**Activity**
A single figure is wanted: the count of lines below containing the string "nxml".

**Data records**

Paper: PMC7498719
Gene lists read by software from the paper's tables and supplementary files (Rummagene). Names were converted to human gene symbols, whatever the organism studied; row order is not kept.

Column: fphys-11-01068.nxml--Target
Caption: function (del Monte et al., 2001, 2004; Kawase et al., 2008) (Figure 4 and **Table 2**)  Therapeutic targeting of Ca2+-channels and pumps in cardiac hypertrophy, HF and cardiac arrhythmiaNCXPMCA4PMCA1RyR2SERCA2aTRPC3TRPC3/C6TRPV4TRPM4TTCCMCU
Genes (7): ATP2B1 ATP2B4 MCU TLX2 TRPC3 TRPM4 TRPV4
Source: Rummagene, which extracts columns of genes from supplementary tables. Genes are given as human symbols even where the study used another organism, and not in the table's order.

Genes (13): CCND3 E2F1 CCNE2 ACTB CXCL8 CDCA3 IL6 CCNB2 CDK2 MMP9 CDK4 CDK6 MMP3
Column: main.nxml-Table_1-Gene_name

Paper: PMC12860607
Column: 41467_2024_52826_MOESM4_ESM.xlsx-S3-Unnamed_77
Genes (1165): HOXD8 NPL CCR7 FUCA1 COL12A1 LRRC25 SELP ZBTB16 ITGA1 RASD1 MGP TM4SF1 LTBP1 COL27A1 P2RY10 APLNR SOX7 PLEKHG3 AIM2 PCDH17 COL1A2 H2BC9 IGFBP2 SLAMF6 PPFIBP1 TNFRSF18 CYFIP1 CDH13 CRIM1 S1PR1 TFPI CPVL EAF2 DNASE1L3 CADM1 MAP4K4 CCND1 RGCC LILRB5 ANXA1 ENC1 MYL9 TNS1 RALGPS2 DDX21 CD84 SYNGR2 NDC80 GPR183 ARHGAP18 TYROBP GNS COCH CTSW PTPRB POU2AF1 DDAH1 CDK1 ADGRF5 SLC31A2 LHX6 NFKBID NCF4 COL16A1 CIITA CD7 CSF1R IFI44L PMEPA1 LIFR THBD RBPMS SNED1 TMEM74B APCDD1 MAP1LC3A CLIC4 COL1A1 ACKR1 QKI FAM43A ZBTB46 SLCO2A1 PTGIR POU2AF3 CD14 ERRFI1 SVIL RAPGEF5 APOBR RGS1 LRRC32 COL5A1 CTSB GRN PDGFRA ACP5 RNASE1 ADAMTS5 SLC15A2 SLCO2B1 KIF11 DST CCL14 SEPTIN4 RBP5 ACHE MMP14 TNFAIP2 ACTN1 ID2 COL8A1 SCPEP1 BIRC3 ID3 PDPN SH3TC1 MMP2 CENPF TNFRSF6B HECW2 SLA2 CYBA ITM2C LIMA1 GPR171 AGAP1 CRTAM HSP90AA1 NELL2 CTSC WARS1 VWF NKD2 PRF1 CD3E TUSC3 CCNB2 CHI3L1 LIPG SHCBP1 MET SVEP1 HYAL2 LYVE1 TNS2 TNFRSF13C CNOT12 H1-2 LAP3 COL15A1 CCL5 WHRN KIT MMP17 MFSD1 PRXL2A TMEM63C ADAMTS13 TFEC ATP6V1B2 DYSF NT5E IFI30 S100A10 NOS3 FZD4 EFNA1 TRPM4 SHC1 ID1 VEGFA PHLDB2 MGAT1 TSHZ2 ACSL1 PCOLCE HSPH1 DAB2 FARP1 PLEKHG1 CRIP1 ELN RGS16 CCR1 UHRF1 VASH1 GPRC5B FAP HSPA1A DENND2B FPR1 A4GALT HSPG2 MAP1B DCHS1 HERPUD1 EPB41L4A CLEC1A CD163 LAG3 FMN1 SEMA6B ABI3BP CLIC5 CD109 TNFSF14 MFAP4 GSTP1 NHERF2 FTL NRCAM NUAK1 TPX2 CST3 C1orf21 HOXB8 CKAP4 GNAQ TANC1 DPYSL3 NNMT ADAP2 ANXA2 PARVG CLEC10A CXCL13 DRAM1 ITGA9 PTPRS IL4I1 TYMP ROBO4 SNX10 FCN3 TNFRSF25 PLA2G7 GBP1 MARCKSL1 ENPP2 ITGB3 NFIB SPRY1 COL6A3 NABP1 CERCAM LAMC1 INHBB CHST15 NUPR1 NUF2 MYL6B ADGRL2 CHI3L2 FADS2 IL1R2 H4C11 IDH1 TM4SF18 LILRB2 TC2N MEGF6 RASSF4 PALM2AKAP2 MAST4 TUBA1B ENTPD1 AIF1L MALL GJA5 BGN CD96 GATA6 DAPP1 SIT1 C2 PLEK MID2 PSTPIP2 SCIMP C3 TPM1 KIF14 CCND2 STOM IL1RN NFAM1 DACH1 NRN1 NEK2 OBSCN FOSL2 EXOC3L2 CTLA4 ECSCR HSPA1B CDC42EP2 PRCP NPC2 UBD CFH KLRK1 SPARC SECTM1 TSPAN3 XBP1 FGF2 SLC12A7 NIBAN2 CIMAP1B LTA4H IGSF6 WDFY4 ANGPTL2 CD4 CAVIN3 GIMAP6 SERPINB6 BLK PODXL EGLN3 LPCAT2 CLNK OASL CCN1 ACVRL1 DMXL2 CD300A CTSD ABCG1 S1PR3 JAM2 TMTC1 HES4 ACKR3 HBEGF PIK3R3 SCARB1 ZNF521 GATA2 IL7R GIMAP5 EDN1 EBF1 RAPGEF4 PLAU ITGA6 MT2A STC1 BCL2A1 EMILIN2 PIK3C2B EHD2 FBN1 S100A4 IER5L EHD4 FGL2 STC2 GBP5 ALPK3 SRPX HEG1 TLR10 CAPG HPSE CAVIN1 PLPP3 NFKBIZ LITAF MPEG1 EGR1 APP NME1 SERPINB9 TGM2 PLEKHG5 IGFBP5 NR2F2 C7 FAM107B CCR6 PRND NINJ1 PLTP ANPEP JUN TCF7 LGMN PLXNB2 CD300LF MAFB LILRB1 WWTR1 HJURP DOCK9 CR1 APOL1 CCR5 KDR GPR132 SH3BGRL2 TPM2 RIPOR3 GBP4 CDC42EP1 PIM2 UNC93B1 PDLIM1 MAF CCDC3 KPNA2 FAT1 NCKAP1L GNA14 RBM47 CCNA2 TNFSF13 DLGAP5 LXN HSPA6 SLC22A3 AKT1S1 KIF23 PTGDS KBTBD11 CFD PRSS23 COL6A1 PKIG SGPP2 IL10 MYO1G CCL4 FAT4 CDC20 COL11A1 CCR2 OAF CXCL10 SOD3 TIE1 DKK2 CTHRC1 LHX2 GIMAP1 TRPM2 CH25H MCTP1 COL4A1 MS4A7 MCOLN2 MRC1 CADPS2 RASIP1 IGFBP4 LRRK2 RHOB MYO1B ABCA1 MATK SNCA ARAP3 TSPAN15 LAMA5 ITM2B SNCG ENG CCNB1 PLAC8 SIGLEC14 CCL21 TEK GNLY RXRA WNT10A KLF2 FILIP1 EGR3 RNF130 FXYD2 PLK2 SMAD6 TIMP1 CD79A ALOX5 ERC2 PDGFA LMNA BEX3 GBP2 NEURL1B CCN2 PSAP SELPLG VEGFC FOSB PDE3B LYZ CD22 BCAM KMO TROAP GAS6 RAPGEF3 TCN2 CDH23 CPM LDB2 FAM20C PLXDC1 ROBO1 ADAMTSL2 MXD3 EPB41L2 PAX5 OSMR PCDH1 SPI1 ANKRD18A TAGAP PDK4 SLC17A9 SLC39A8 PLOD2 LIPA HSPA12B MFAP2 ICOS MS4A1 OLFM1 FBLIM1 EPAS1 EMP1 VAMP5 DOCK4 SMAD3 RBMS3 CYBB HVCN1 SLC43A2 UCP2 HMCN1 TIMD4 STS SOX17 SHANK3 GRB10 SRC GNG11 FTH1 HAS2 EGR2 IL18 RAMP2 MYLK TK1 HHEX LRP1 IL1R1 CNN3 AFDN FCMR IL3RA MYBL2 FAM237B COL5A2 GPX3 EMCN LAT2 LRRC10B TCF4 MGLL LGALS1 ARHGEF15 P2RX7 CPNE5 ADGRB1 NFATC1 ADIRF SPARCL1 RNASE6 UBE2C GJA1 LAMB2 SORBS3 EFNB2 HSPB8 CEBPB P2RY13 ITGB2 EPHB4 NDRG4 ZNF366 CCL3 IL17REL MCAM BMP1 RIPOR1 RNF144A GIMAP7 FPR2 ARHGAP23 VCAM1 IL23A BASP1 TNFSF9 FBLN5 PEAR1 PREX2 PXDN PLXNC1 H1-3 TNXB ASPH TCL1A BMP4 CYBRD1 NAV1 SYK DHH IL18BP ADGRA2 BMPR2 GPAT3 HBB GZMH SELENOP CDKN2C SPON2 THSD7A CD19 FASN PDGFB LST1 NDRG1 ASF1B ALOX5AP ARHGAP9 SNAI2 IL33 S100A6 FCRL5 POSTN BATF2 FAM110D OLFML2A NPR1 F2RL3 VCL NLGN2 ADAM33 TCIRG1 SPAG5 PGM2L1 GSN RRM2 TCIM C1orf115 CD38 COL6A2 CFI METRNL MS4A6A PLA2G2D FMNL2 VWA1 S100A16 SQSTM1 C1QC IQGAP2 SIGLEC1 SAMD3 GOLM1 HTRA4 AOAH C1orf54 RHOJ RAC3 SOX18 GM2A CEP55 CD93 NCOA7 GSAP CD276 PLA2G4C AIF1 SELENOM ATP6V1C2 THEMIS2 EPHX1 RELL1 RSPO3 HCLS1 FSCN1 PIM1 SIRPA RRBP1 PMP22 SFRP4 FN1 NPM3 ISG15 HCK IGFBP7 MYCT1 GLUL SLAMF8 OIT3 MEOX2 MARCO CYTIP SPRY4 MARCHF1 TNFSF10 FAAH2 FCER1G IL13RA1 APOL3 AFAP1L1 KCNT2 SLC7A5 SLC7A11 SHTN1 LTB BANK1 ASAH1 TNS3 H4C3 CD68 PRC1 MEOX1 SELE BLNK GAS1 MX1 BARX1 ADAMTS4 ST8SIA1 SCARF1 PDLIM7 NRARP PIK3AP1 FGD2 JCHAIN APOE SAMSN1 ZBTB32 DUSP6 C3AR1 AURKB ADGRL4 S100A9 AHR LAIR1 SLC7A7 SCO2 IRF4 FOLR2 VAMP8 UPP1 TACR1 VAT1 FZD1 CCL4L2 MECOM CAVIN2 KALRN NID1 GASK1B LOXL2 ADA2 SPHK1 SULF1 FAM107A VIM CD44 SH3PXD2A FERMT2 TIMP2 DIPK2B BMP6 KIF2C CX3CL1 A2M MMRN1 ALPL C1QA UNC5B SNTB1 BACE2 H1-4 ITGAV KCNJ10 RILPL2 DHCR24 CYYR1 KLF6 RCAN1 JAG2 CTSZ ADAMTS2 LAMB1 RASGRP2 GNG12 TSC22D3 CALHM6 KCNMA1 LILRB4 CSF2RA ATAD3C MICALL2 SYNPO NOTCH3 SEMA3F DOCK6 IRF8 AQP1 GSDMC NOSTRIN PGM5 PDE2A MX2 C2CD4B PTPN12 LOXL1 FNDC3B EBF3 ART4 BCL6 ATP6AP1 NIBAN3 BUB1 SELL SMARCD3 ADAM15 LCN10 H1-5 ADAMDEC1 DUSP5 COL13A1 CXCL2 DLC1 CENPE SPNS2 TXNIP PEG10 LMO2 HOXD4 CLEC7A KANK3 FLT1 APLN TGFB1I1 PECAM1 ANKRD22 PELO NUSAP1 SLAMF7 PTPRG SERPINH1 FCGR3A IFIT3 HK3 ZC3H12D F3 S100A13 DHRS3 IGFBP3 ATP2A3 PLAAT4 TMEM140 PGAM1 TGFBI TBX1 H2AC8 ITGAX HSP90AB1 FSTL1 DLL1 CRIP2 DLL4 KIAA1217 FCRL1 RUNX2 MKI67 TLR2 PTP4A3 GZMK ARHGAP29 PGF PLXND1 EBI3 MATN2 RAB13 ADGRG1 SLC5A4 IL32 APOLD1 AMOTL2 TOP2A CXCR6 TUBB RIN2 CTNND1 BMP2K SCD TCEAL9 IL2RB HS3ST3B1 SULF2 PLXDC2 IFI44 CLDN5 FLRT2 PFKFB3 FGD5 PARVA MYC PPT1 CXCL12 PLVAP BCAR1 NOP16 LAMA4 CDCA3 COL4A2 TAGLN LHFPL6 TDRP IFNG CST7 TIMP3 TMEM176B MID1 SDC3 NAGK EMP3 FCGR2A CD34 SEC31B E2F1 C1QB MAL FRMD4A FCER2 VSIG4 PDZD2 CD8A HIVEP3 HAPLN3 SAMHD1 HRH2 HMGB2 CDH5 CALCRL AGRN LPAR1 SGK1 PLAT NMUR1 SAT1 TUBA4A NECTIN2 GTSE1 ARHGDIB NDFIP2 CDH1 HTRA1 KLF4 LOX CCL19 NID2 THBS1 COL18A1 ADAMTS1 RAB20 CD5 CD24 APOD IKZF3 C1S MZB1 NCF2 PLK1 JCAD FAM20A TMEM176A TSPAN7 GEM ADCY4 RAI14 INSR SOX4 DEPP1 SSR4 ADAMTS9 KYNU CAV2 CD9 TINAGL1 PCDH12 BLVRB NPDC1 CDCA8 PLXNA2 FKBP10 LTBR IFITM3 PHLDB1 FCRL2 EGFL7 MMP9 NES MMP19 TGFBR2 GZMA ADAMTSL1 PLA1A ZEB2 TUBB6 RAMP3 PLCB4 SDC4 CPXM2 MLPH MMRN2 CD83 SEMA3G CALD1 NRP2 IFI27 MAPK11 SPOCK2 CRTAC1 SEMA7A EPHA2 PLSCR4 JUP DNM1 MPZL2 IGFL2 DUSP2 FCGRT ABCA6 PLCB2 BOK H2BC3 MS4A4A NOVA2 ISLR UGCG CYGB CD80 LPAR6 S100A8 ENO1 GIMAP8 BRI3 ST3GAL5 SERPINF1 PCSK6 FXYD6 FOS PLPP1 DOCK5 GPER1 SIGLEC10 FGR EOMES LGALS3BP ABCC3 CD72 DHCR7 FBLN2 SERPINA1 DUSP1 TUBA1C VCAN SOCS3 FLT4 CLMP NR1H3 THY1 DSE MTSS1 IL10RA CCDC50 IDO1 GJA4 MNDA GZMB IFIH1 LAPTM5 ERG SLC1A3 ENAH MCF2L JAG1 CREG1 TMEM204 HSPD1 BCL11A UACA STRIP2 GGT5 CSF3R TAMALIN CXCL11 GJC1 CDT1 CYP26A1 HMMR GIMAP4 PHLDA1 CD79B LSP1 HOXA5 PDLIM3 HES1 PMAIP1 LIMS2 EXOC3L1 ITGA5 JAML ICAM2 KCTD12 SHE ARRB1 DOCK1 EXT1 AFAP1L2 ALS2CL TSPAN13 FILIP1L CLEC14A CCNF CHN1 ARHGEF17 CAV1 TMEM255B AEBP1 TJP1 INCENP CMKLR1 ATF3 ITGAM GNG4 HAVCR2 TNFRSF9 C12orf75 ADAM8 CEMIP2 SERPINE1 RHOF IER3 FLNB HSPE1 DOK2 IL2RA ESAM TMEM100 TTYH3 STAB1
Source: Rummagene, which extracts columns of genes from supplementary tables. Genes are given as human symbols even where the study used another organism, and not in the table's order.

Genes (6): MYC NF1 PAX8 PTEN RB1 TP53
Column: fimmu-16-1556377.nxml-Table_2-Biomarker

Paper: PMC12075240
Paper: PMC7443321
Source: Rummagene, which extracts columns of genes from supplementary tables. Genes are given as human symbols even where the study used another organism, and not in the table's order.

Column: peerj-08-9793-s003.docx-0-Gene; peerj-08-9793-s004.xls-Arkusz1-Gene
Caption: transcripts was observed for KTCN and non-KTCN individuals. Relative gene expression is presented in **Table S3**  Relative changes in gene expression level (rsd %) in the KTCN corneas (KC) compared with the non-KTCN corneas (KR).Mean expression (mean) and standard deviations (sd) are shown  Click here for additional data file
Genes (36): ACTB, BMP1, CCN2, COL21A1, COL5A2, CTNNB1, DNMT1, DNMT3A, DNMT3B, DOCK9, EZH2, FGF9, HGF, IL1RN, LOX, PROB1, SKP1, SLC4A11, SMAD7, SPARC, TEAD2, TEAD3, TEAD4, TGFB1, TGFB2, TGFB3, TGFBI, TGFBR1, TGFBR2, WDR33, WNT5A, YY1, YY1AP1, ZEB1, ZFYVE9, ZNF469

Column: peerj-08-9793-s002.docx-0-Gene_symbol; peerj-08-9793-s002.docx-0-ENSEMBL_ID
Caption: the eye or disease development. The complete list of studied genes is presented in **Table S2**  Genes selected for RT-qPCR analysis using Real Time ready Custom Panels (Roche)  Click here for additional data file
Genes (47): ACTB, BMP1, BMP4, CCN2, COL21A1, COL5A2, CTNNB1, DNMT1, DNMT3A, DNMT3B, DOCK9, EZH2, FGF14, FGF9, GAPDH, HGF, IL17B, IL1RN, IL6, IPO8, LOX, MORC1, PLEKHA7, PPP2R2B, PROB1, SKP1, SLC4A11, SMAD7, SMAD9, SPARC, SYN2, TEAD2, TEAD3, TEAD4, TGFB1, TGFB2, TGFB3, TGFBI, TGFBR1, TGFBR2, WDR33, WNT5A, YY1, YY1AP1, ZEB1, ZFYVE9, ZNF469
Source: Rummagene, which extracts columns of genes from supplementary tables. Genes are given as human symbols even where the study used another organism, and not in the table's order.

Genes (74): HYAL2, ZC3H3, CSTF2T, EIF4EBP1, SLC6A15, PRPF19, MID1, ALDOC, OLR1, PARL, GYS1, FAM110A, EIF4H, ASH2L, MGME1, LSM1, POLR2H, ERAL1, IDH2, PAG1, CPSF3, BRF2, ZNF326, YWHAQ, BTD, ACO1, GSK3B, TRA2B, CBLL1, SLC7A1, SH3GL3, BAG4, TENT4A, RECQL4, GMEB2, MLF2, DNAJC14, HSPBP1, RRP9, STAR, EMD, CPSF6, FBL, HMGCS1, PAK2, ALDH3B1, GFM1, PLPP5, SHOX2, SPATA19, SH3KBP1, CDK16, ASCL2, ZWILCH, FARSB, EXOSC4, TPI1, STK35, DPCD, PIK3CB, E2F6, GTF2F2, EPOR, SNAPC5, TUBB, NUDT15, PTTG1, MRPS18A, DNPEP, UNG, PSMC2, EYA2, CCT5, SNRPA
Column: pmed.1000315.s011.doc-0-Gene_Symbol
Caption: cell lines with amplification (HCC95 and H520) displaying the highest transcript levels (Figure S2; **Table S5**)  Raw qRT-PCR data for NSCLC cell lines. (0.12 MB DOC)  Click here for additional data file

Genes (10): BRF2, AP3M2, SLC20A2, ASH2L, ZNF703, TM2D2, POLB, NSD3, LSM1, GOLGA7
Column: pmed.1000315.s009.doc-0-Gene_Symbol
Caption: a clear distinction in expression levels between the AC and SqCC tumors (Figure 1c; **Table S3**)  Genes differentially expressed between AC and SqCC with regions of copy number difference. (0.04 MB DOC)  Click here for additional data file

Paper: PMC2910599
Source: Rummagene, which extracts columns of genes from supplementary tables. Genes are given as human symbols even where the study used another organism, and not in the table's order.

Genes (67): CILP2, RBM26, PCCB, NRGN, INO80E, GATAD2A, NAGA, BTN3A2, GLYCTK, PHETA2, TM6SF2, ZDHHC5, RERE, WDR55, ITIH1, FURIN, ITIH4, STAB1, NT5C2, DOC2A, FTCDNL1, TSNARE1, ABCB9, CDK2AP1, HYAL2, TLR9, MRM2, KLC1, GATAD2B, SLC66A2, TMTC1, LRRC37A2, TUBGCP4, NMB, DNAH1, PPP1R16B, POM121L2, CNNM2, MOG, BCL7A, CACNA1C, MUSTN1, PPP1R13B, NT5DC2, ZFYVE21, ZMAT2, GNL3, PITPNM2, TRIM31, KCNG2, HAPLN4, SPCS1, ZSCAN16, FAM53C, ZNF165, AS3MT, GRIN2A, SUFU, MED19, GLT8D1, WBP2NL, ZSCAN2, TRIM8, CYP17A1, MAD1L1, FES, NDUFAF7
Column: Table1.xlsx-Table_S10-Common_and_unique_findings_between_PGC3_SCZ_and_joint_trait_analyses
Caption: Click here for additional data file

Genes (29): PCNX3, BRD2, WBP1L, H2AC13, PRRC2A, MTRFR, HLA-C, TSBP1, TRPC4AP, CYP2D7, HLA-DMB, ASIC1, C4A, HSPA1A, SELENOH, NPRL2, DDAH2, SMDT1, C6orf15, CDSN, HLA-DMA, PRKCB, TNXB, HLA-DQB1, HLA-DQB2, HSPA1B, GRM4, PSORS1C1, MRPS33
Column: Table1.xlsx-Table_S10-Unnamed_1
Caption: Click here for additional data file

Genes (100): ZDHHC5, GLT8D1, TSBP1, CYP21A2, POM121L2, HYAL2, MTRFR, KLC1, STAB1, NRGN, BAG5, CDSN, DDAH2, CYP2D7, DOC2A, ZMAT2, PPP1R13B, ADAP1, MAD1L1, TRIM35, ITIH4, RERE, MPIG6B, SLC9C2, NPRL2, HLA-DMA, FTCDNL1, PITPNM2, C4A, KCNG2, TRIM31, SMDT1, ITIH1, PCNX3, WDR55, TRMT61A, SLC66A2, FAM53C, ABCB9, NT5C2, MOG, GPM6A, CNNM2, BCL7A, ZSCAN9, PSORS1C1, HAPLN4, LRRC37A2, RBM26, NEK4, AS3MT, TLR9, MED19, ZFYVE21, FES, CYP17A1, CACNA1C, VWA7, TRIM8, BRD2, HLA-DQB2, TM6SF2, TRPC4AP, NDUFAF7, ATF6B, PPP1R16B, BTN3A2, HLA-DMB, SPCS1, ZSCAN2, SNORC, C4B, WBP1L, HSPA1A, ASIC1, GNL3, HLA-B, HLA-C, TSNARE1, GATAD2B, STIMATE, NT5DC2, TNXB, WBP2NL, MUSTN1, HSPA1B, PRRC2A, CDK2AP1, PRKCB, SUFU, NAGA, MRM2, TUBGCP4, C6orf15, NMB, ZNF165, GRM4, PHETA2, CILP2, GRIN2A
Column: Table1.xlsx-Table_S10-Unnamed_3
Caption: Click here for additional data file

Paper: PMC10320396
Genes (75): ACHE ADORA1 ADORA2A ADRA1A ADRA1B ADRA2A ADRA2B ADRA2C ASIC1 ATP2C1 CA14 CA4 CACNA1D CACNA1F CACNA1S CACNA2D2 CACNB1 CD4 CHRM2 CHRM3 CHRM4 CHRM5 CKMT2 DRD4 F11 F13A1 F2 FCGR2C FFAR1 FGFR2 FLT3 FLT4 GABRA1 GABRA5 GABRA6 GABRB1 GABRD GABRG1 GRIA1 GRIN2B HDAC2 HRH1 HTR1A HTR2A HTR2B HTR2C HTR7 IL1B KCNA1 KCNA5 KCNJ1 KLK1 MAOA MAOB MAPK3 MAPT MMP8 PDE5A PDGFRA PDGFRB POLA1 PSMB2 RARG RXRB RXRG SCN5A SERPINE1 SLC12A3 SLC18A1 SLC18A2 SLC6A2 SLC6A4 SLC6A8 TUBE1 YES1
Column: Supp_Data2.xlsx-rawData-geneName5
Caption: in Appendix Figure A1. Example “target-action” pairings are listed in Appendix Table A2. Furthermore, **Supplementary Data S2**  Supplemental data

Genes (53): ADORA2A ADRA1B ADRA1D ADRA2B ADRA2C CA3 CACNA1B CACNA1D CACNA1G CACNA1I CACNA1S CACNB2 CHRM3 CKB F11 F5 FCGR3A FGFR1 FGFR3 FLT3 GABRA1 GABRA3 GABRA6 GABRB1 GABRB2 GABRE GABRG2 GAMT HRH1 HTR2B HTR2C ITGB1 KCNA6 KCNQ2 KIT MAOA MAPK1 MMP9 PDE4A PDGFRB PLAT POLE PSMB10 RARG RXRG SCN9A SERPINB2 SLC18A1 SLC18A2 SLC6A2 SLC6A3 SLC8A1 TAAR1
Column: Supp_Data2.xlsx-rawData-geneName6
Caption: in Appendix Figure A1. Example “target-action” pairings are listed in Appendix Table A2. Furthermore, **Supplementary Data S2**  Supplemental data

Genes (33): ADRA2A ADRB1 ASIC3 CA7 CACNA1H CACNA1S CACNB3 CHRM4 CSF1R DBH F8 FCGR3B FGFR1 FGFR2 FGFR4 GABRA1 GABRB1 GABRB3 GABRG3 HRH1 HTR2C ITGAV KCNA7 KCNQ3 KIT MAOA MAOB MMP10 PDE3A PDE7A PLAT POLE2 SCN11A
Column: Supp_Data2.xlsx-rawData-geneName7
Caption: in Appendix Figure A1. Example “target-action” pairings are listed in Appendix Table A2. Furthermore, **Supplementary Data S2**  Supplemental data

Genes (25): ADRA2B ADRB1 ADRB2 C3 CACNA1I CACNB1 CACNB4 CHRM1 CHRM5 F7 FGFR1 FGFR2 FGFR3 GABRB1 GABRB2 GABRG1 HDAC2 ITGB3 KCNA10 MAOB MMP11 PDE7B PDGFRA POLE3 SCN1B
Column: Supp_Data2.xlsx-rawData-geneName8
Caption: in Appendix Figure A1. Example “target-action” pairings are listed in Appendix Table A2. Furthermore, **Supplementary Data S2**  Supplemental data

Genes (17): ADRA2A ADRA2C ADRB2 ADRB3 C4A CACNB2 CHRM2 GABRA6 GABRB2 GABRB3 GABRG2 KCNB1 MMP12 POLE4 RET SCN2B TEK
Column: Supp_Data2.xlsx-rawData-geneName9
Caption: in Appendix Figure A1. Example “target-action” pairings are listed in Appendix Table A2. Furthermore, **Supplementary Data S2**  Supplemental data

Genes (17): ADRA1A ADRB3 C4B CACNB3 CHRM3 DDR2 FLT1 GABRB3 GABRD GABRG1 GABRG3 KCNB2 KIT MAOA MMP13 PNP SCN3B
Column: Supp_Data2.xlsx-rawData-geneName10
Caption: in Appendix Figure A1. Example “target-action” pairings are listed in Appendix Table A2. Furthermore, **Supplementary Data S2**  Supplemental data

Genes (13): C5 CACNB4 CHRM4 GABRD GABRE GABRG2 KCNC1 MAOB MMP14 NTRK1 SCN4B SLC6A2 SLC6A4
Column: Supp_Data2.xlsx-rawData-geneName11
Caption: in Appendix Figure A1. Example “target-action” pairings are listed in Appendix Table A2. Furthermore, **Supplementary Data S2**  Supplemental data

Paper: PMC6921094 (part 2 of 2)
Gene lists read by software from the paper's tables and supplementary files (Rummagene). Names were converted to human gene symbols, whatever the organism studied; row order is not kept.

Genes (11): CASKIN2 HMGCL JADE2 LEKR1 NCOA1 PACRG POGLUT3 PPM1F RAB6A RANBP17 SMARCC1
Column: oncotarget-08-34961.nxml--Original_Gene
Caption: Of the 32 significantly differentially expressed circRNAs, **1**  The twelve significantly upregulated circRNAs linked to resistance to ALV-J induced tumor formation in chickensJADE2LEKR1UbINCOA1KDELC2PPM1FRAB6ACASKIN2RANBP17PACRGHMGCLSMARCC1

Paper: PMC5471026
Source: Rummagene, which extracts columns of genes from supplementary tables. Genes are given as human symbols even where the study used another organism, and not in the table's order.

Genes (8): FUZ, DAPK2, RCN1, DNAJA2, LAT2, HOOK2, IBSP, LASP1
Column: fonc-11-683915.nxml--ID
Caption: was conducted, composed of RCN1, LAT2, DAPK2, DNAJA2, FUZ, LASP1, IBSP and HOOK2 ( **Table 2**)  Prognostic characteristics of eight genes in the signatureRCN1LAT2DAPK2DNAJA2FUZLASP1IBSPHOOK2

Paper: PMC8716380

**Solution to this problem**
5